- [Your objective]: Please print the entries below exactly, from the line with "UDP-N-acetylglucosamine 1-carboxyvinyltransferase |" through the line with "Subsystem: S-methyl-5-thio-alpha-D-ribose 1-phosphate", including both of those lines and leaving out all others.

━━━━━ Supplied data

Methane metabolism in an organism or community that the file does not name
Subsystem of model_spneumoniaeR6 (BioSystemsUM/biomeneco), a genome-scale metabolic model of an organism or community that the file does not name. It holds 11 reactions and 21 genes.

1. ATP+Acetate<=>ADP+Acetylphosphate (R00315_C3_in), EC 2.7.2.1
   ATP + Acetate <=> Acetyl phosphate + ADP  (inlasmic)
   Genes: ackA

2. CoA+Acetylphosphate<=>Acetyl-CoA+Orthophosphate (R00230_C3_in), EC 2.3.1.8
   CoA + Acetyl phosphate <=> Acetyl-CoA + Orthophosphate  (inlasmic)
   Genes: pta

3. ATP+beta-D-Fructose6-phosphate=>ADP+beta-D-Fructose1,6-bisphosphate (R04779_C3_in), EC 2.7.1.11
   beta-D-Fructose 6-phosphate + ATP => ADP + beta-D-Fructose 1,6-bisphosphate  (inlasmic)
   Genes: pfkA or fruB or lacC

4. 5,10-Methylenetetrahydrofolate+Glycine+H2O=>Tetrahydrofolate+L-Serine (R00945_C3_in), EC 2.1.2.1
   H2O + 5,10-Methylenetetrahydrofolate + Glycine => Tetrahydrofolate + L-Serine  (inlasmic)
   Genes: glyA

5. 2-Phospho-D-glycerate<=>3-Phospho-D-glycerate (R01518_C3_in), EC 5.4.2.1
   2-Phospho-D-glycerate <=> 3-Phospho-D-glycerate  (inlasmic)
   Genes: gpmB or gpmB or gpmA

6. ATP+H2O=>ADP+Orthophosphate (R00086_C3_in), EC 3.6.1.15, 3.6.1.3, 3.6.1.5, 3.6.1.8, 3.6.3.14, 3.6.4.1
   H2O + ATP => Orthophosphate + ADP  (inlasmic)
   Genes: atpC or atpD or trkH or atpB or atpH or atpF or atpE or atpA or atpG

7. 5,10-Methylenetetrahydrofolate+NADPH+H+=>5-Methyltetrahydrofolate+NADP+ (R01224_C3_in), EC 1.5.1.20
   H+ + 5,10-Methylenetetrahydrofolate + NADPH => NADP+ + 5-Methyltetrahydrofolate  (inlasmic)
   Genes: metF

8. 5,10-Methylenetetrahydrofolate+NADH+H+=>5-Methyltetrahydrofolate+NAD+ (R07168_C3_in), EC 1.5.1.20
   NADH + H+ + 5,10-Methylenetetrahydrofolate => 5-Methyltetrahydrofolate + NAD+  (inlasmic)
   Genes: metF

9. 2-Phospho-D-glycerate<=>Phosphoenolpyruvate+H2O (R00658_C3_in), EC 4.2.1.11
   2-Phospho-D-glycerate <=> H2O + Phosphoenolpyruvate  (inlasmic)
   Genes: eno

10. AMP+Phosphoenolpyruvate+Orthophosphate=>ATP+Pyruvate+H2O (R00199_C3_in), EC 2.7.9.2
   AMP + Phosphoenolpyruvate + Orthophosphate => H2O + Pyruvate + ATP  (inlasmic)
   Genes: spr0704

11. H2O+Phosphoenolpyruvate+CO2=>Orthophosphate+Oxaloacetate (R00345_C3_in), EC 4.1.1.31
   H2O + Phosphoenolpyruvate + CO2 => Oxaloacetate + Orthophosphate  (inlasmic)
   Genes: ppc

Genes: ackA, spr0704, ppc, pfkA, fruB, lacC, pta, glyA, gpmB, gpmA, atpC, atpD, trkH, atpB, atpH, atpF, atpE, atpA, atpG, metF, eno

━━━━━━━━━━
━━━━━ Supplied data

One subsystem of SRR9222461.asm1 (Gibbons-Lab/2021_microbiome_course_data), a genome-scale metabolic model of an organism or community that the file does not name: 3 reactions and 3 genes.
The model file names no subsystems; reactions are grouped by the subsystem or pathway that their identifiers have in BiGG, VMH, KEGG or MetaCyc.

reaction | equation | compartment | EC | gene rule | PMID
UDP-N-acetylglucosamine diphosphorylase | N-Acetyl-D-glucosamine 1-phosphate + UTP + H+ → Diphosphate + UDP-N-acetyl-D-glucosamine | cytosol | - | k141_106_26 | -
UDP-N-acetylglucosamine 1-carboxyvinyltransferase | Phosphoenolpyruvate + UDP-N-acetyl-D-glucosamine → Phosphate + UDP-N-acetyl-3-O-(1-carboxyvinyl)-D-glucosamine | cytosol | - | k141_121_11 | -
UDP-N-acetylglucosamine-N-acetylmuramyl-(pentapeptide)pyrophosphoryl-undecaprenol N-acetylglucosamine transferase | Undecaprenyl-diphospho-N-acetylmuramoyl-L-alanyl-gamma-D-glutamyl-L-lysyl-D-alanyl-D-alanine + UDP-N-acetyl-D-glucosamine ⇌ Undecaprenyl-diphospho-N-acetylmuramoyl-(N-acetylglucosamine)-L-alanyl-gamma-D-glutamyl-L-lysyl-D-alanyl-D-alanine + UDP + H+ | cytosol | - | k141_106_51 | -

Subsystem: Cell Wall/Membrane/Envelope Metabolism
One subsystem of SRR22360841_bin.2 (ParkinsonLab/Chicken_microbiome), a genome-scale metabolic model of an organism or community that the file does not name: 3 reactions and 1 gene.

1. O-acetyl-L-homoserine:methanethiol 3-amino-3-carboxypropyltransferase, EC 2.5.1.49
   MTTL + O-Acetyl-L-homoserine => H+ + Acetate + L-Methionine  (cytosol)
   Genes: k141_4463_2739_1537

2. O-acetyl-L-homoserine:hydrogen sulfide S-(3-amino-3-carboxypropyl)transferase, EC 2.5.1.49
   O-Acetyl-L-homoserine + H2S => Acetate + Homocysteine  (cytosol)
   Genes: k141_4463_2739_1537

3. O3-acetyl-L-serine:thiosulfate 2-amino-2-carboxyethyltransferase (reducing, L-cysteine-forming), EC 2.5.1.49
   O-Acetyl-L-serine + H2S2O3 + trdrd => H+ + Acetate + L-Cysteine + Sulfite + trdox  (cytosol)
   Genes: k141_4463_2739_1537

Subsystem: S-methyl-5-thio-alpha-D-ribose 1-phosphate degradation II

━━━━━━━━━━

- [Written solution]:
UDP-N-acetylglucosamine 1-carboxyvinyltransferase | Phosphoenolpyruvate + UDP-N-acetyl-D-glucosamine → Phosphate + UDP-N-acetyl-3-O-(1-carboxyvinyl)-D-glucosamine | cytosol | - | k141_121_11 | -
UDP-N-acetylglucosamine-N-acetylmuramyl-(pentapeptide)pyrophosphoryl-undecaprenol N-acetylglucosamine transferase | Undecaprenyl-diphospho-N-acetylmuramoyl-L-alanyl-gamma-D-glutamyl-L-lysyl-D-alanyl-D-alanine + UDP-N-acetyl-D-glucosamine ⇌ Undecaprenyl-diphospho-N-acetylmuramoyl-(N-acetylglucosamine)-L-alanyl-gamma-D-glutamyl-L-lysyl-D-alanyl-D-alanine + UDP + H+ | cytosol | - | k141_106_51 | -

Subsystem: Cell Wall/Membrane/Envelope Metabolism
One subsystem of SRR22360841_bin.2 (ParkinsonLab/Chicken_microbiome), a genome-scale metabolic model of an organism or community that the file does not name: 3 reactions and 1 gene.

1. O-acetyl-L-homoserine:methanethiol 3-amino-3-carboxypropyltransferase, EC 2.5.1.49
   MTTL + O-Acetyl-L-homoserine => H+ + Acetate + L-Methionine  (cytosol)
   Genes: k141_4463_2739_1537

2. O-acetyl-L-homoserine:hydrogen sulfide S-(3-amino-3-carboxypropyl)transferase, EC 2.5.1.49
   O-Acetyl-L-homoserine + H2S => Acetate + Homocysteine  (cytosol)
   Genes: k141_4463_2739_1537

3. O3-acetyl-L-serine:thiosulfate 2-amino-2-carboxyethyltransferase (reducing, L-cysteine-forming), EC 2.5.1.49
   O-Acetyl-L-serine + H2S2O3 + trdrd => H+ + Acetate + L-Cysteine + Sulfite + trdox  (cytosol)
   Genes: k141_4463_2739_1537

Subsystem: S-methyl-5-thio-alpha-D-ribose 1-phosphate degradation II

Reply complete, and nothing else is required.